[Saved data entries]
- ATP [cytosol] + H2O [cytosol] + Phosphatidylethanolamine (didodecanoyl, n-C12:0) [cytosol] -> ADP [cytosol] + H+ [cytosol] + Phosphatidylethanolamine (didodecanoyl, n-C12:0) [periplasm] + Phosphate [cytosol]. Phosphatidylethanolamine transport via ABC system (n-C12:0, periplasm), encoded by DPBBEEMP_02139 or DPBBEEMP_02913.
- ATP [cytosol] + H2O [cytosol] + Phosphatidylethanolamine (ditetradecanoyl, n-C14:0) [cytosol] -> ADP [cytosol] + H+ [cytosol] + Phosphatidylethanolamine (ditetradecanoyl, n-C14:0) [periplasm] + Phosphate [cytosol]. Phosphatidylethanolamine transport via ABC system (n-C14:0, periplasm), encoded by DPBBEEMP_02139 or DPBBEEMP_02913.
- ATP [cytosol] + H2O [cytosol] + Phosphatidylethanolamine (ditetradec-7-enoyl, n-C14:1) [cytosol] -> ADP [cytosol] + H+ [cytosol] + Phosphatidylethanolamine (ditetradec-7-enoyl, n-C14:1) [periplasm] + Phosphate [cytosol]. Phosphatidylethanolamine transport via ABC system (n-C14:1, periplasm), encoded by DPBBEEMP_02139 or DPBBEEMP_02913.
- ATP [cytosol] + H2O [cytosol] + Phosphatidylethanolamine (dihexadecanoyl, n-C16:0) [cytosol] -> ADP [cytosol] + H+ [cytosol] + Phosphatidylethanolamine (dihexadecanoyl, n-C16:0) [periplasm] + Phosphate [cytosol]. Phosphatidylethanolamine transport via ABC system (n-C16:0, periplasm), encoded by DPBBEEMP_02139 or DPBBEEMP_02913.
- ATP [cytosol] + H2O [cytosol] + Phosphatidylethanolamine (dihexadec-9enoyl, n-C16:1) [cytosol] -> ADP [cytosol] + H+ [cytosol] + Phosphatidylethanolamine (dihexadec-9enoyl, n-C16:1) [periplasm] + Phosphate [cytosol]. Phosphatidylethanolamine transport via ABC system (n-C16:1, periplasm), encoded by DPBBEEMP_02139 or DPBBEEMP_02913.
- ATP [cytosol] + H2O [cytosol] + Phosphatidylethanolamine (dioctadecanoyl, n-C18:0) [cytosol] -> ADP [cytosol] + H+ [cytosol] + Phosphatidylethanolamine (dioctadecanoyl, n-C18:0) [periplasm] + Phosphate [cytosol]. Phosphatidylethanolamine transport via ABC system (n-C18:0, periplasm), encoded by DPBBEEMP_02139 or DPBBEEMP_02913.
- ATP [cytosol] + H2O [cytosol] + Phosphatidylethanolamine (dioctadec-11-enoyl, n-C18:1) [cytosol] -> ADP [cytosol] + H+ [cytosol] + Phosphatidylethanolamine (dioctadec-11-enoyl, n-C18:1) [periplasm] + Phosphate [cytosol]. Phosphatidylethanolamine transport via ABC system (n-C18:1, periplasm), encoded by DPBBEEMP_02139 or DPBBEEMP_02913.
- Phosphoenolpyruvate [periplasm] + Phosphate [cytosol] -> Phosphoenolpyruvate [cytosol] + Phosphate [periplasm]. Phosphoenolpyruvate phosphate antiporter periplasm, no gene assigned.
- N-Acetyl-D-glucosamine [periplasm] + Phosphoenolpyruvate [cytosol] -> N-Acetyl-D-glucosamine 6-phosphate [cytosol] + Pyruvate [cytosol]. N-Acetyl-D-glucosamine transport via PEP:Pyr PTS  (periplasm), encoded by (DPBBEEMP_03487 and DPBBEEMP_03488) or (DPBBEEMP_03488 and DPBBEEMP_04128) or (DPBBEEMP_02463 and DPBBEEMP_03486 and DPBBEEMP_03488) or (DPBBEEMP_02463 and DPBBEEMP_03486 and DPBBEEMP_03487 and DPBBEEMP_03488).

_EXERCISE REQUIREMENTS_
Reading through the records above, report each line in which the string "Phosphoenolpyruvate" is found.

_RESPONSE_
- Phosphoenolpyruvate [periplasm] + Phosphate [cytosol] -> Phosphoenolpyruvate [cytosol] + Phosphate [periplasm]. Phosphoenolpyruvate phosphate antiporter periplasm, no gene assigned.
- N-Acetyl-D-glucosamine [periplasm] + Phosphoenolpyruvate [cytosol] -> N-Acetyl-D-glucosamine 6-phosphate [cytosol] + Pyruvate [cytosol]. N-Acetyl-D-glucosamine transport via PEP:Pyr PTS  (periplasm), encoded by (DPBBEEMP_03487 and DPBBEEMP_03488) or (DPBBEEMP_03488 and DPBBEEMP_04128) or (DPBBEEMP_02463 and DPBBEEMP_03486 and DPBBEEMP_03488) or (DPBBEEMP_02463 and DPBBEEMP_03486 and DPBBEEMP_03487 and DPBBEEMP_03488).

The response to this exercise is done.